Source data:
Relations of Homo sapiens USP5 in curated interaction databases, through Pathway Commons

USP5 interacts with AAR2 (BioGRID) [PMID 28515276]; ACTA1 (BioGRID) [PMID 35831314]; ACTG1 (BioGRID) [PMID 35831314]; AGL (BioGRID) [PMID 26344197]; AGR2 (BioGRID) [PMID 30575818]; AHCY (IntAct) [PMID 28877994]; APP (BioGRID) [PMID 21832049]; AR (BioGRID) [PMID 35785414]; ARMC5 (BioGRID) [PMID 35687106]; ATG16L1 (BioGRID) [PMID 30196744]; ATP6V1A (BioGRID) [PMID 22939629]; AURKA (BioGRID) [PMID 33669244]; BAP1 (BioGRID) [PMID 35446349]; BCL2L14 (IntAct/BioGRID) [PMID 30833792]; BRD4 (BioGRID) [PMID 32416067]; CACNA1H (BioGRID) [PMID 25889575, 27130589, 31455361]; CAV1 (IntAct/BioGRID) [PMID 31980649]; CCND1 (BioGRID) [PMID 34483932, 34858787]; CCT6A (BioGRID) [PMID 22939629]; CD274 (BioGRID) [PMID 34741014]; CDC34 (BioGRID) [PMID 22863883]; CEP19 (IntAct/BioGRID) [PMID 26638075]; CEP63 (IntAct) [PMID 35709258]; CFTR (IntAct) [PMID 36012204]; CLNS1A (BioGRID) [PMID 22863883].
USP5 interacts with COPB2 (BioGRID) [PMID 35831314]; COPS5 (BioGRID) [PMID 31950832]; CORO1B (BioGRID) [PMID 35831314]; CTTN (IntAct) [PMID 28877994]; CUL7 (BioGRID) [PMID 31343991]; DAZAP2 (IntAct/BioGRID) [PMID 25416956]; DCTN5 (BioGRID) [PMID 35831314]; DUSP19 (BioGRID) [PMID 28675297]; DUSP22 (BioGRID) [PMID 28675297]; DVL2 (IntAct/BioGRID/HPRD) [PMID 16189514]; E2F4 (BioGRID) [PMID 35253629]; EFTUD2 (BioGRID) [PMID 28515276]; ELAVL1 (BioGRID) [PMID 33377647]; ENTREP1 (IntAct) [PMID 34927784]; EP300 (BioGRID) [PMID 30110629]; FAS (BioGRID) [PMID 34917906]; FMR1 (IntAct) [PMID 31413325]; FOXM1 (BioGRID) [PMID 26912724, 28807830]; G3BP1 (BioGRID) [PMID 26777405, 29567855]; GNPDA1 (BioGRID) [PMID 22863883]; GOLGA4 (BioGRID) [PMID 35831314]; GRB2 (BioGRID) [PMID 35831314]; HDAC2 (BioGRID) [PMID 31727867]; HERC4 (BioGRID) [PMID 22863883]; HLA-A (IntAct) [PMID 34591642].
USP5 interacts with HMGCS1 (BioGRID) [PMID 35831314]; HNF4A (BIND) [PMID 14988562]; HNRNPA1 (BioGRID) [PMID 33319070]; HNRNPUL1 (BioGRID) [PMID 35831314]; HS1BP3 (BioGRID) [PMID 35831314]; HSCB (IntAct/BioGRID) [PMID 28380382]; HSPA1A (BioGRID) [PMID 32687490]; HSPA1B (BioGRID) [PMID 32687490]; HSPA7 (BioGRID) [PMID 32687490]; IFI30 (BioGRID) [PMID 35831314]; IKBKB (BioGRID) [PMID 33060560]; IPO9 (BioGRID) [PMID 22863883]; ISG15 (BioGRID) [PMID 35962463]; ITCH (BioGRID) [PMID 26508657]; KBTBD4 (BioGRID) [PMID 33417871]; KCNK3 (IntAct) [PMID 36012204]; KDM5C (BioGRID) [PMID 22939629]; KIF23 (BioGRID) [PMID 31586073]; KLF4 (BioGRID) [PMID 34114341]; LAGE3 (BioGRID) [PMID 26344197]; LIG1 (BioGRID) [PMID 35831314]; LMBR1L (BioGRID) [PMID 31073040]; LRRK2 (IntAct) [PMID 31046837]; MAF (BioGRID) [PMID 28933784, 31197245, 32842143]; MAFB (BioGRID) [PMID 28933784].
USP5 interacts with MAPT (IntAct) [PMID 32812023, 35063084]; MCTS1 (BioGRID) [PMID 22863883]; METTL3 (BioGRID) [PMID 33217317]; MLH1 (BioGRID) [PMID 26344197]; MOV10 (BioGRID) [PMID 22658674]; MYC (BioGRID) [PMID 29467282]; MYCN (BioGRID) [PMID 33658627]; NAPA (IntAct) [PMID 28877994]; NAPG (IntAct) [PMID 28877994]; NFS1 (BioGRID) [PMID 35831314]; NLRP3 (BioGRID) [PMID 34486483]; NT5C2 (BioGRID) [PMID 22863883]; NTRK1 (BioGRID) [PMID 25921289]; NUDCD1 (BioGRID) [PMID 35831314]; NXF1 (BioGRID) [PMID 22658674]; OGDH (BioGRID) [PMID 35831314]; OPTN (BioGRID) [PMID 35831314]; OSBPL8 (BioGRID) [PMID 31410188]; OTULIN (BioGRID) [PMID 31541095]; OXSR1 (BioGRID) [PMID 22863883]; P4HB (BioGRID) [PMID 22863883]; PABPC1 (BioGRID) [PMID 29567855]; PABPN1 (BioGRID) [PMID 35831314]; PARP1 (BioGRID) [PMID 35013556]; PBK (BioGRID) [PMID 22939629].
USP5 interacts with PCNA (BioGRID) [PMID 22863883]; PGRMC1 (BioGRID) [PMID 31067491]; PHGDH (IntAct) [PMID 28877994]; PIH1D1 (BioGRID) [PMID 28515276]; PJA1 (BioGRID) [PMID 22626734]; PLA2G2A (BioGRID) [PMID 22118674]; PLEKHA4 (BioGRID) [PMID 31091453]; PLEKHA7 (IntAct) [PMID 28877994]; PMS1 (BioGRID) [PMID 17148452]; PPP1CB (BioGRID) [PMID 35831314]; PPP1R14B (BioGRID) [PMID 36484700]; PRC1 (BioGRID) [PMID 31586073]; PRDX1 (BioGRID) [PMID 22939629]; PRKAB1 (IntAct) [PMID 17353931]; PRKDC (BioGRID) [PMID 35831314]; PRKN (BioGRID) [PMID 35256949]; PRMT3 (BioGRID) [PMID 35831314]; PSMA3 (BioGRID) [PMID 22079093]; PSMA5 (BioGRID) [PMID 35831314]; PSME1 (BioGRID) [PMID 22939629]; RAB11B (BioGRID) [PMID 35831314]; RAC2 (BioGRID) [PMID 31871319]; RAD18 (BioGRID) [PMID 24454762]; RAD23A (BioGRID) [PMID 19013454, 22863883]; RAD23B (IntAct/BioGRID) [PMID 16712842].
USP5 interacts with RAP1B (BioGRID) [PMID 35831314]; RBMX (BioGRID) [PMID 35831314]; RFFL (BioGRID) [PMID 22626734]; RNF11 (BIND/IntAct/BioGRID/HPRD) [PMID 15231748, 23751493]; RNF216 (IntAct/BioGRID) [PMID 32296183]; RPN1 (IntAct) [PMID 28877994]; RPRD1B (IntAct) [PMID 28877994]; RPS27A (DIP) [PMID 16007098]; RPSA (IntAct) [PMID 28877994]; RRBP1 (IntAct) [PMID 28877994]; RSPRY1 (IntAct) [PMID 28877994]; SAE1 (BioGRID) [PMID 35831314]; SAFB (IntAct/BioGRID) [PMID 28877994, 35831314]; SDC4 (IntAct) [PMID 28877994]; SEC13 (IntAct) [PMID 28877994]; SEC23A (IntAct) [PMID 28877994]; SEC23B (IntAct) [PMID 28877994]; SEC24C (IntAct) [PMID 28877994]; SEH1L (IntAct) [PMID 28877994]; SEMA7A (IntAct) [PMID 28877994]; SEPHS1 (IntAct) [PMID 28877994]; SEPTIN2 (IntAct) [PMID 28877994]; SEPTIN7 (IntAct) [PMID 28877994]; SERPINH1 (IntAct) [PMID 28877994]; SET (IntAct) [PMID 28877994].
USP5 interacts with SETD1A (IntAct) [PMID 28877994]; SF1 (IntAct) [PMID 28877994]; SFPQ (IntAct) [PMID 28877994]; SGF29 (IntAct) [PMID 28877994]; SGTA (IntAct/BioGRID) [PMID 28877994, 35895711]; SH3GL1 (IntAct) [PMID 28877994]; SH3KBP1 (IntAct) [PMID 28877994]; SHKBP1 (IntAct) [PMID 28877994]; SIPA1L3 (IntAct) [PMID 28877994]; SIRT7 (BioGRID) [PMID 22586326]; SLBP (IntAct) [PMID 28877994]; SMARCB1 (BioGRID) [PMID 35831314]; SMN1 (IntAct) [PMID 28877994]; SMN2 (IntAct) [PMID 28877994]; SMTN (IntAct) [PMID 28877994]; SMURF1 (BioGRID) [PMID 20804422, 27133717, 32683298]; SNAI2 (BioGRID) [PMID 30809294]; SNRNP70 (IntAct) [PMID 28877994]; SNW1 (IntAct) [PMID 28877994]; SNX27 (BioGRID) [PMID 34315543]; SNX9 (IntAct) [PMID 28877994]; SORBS1 (IntAct) [PMID 28877994]; SORBS2 (IntAct) [PMID 28877994]; SPART (IntAct/BioGRID) [PMID 32296183]; SPINT1 (IntAct) [PMID 28877994].
USP5 interacts with SPTAN1 (IntAct) [PMID 28877994]; SPTBN1 (IntAct) [PMID 28877994]; SQSTM1 (IntAct) [PMID 28877994]; SRC (IntAct) [PMID 28877994]; SRRM2 (IntAct) [PMID 28877994]; SRRT (IntAct) [PMID 28877994]; SRSF3 (BioGRID) [PMID 35831314]; SSR1 (IntAct) [PMID 28877994]; STIP1 (BioGRID) [PMID 33239621]; STK33 (BioGRID) [PMID 22451720]; STOML2 (IntAct) [PMID 28877994]; STON2 (IntAct) [PMID 28877994]; STUB1 (BioGRID) [PMID 26344197]; SUMO2 (BioGRID) [PMID 32786267]; TADA3 (IntAct/BioGRID/HPRD) [PMID 16189514]; TCEAL1 (BioGRID) [PMID 33961781]; TCEAL4 (BioGRID) [PMID 22863883]; TGOLN2 (BioGRID) [PMID 35696571]; THTPA (BioGRID) [PMID 22939629]; TIPARP (BioGRID) [PMID 35439318]; TMEM239 (IntAct/BioGRID) [PMID 25416956, 32296183]; TMEM31 (BioGRID) [PMID 33961781]; TMOD3 (BioGRID) [PMID 26344197]; TNFRSF10D (IntAct) [PMID 17353931]; TP53 (BioGRID) [PMID 32807901].
USP5 interacts with TPP1 (IntAct) [PMID 32814053]; TPT1 (BioGRID) [PMID 28846114]; TRAF6 (BioGRID) [PMID 20622874, 32214906]; TRIM25 (BioGRID) [PMID 29117863]; TRIM26 (BioGRID) [PMID 23105109]; TRIM39 (BioGRID) [PMID 23105109]; TRIM5 (BioGRID) [PMID 23105109]; TRIM54 (BioGRID) [PMID 22626734]; TRIM55 (BioGRID) [PMID 22626734]; TRIM63 (BioGRID) [PMID 22626734]; TRIM67 (BioGRID) [PMID 36215168]; TRIM8 (IntAct/BioGRID) [PMID 32296183]; TRIML1 (BioGRID) [PMID 19156909]; TRNT1 (BioGRID) [PMID 22863883]; TUFM (BioGRID) [PMID 31281542]; TWF1 (BioGRID) [PMID 22863883]; TXNDC17 (BioGRID) [PMID 22939629]; TXNL1 (BioGRID) [PMID 22939629]; UBA1 (BioGRID) [PMID 25207809]; UBA2 (BioGRID) [PMID 35831314]; UBA5 (BioGRID) [PMID 22939629]; UBA52 (DIP) [PMID 16007098]; UBB (IntAct/DIP) [PMID 16007098, 32814053]; UBC (IntAct/DIP/BioGRID) [PMID 8841133, 16007098, 16564012, 17550899, 17692280, 17980597 and 28 more]; UBE2H (BioGRID) [PMID 22939629].
USP5 interacts with UBE2S (BioGRID) [PMID 20622874]; UBP1 (BioGRID) [PMID 22939629]; UBR1 (BioGRID) [PMID 22939629]; UBTD2 (BioGRID) [PMID 25207809]; UCHL3 (BioGRID) [PMID 22939629]; UCHL5 (BioGRID) [PMID 34761751]; URM1 (BioGRID) [PMID 22939629]; USP13 (IntAct/BioGRID) [PMID 19615732, 31281542]; USP28 (BioGRID) [PMID 22626734]; USP32P2 (BioGRID) [PMID 19615732]; WARS1 (BioGRID) [PMID 22863883]; WWP2 (BioGRID) [PMID 31048545, 35331737]; XIAP (BioGRID) [PMID 22939629]; XPO1 (BioGRID) [PMID 35831314]; XPOT (BioGRID) [PMID 35831314]; XRCC5 (BioGRID) [PMID 35831314]; YTHDF1 (BioGRID) [PMID 26344197]; YTHDF2 (BioGRID) [PMID 26344197]; ZFP91 (BioGRID) [PMID 22939629]; ZNF593 (BioGRID) [PMID 22939629]; ZRANB1 (BioGRID) [PMID 35944360].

The problem:
Word for word, output the lines of the data from its first line through the line where "USP5 interacts with AAR2" appears, and stop there.

Solution:
Relations of Homo sapiens USP5 in curated interaction databases, through Pathway Commons

USP5 interacts with AAR2 (BioGRID) [PMID 28515276]; ACTA1 (BioGRID) [PMID 35831314]; ACTG1 (BioGRID) [PMID 35831314]; AGL (BioGRID) [PMID 26344197]; AGR2 (BioGRID) [PMID 30575818]; AHCY (IntAct) [PMID 28877994]; APP (BioGRID) [PMID 21832049]; AR (BioGRID) [PMID 35785414]; ARMC5 (BioGRID) [PMID 35687106]; ATG16L1 (BioGRID) [PMID 30196744]; ATP6V1A (BioGRID) [PMID 22939629]; AURKA (BioGRID) [PMID 33669244]; BAP1 (BioGRID) [PMID 35446349]; BCL2L14 (IntAct/BioGRID) [PMID 30833792]; BRD4 (BioGRID) [PMID 32416067]; CACNA1H (BioGRID) [PMID 25889575, 27130589, 31455361]; CAV1 (IntAct/BioGRID) [PMID 31980649]; CCND1 (BioGRID) [PMID 34483932, 34858787]; CCT6A (BioGRID) [PMID 22939629]; CD274 (BioGRID) [PMID 34741014]; CDC34 (BioGRID) [PMID 22863883]; CEP19 (IntAct/BioGRID) [PMID 26638075]; CEP63 (IntAct) [PMID 35709258]; CFTR (IntAct) [PMID 36012204]; CLNS1A (BioGRID) [PMID 22863883].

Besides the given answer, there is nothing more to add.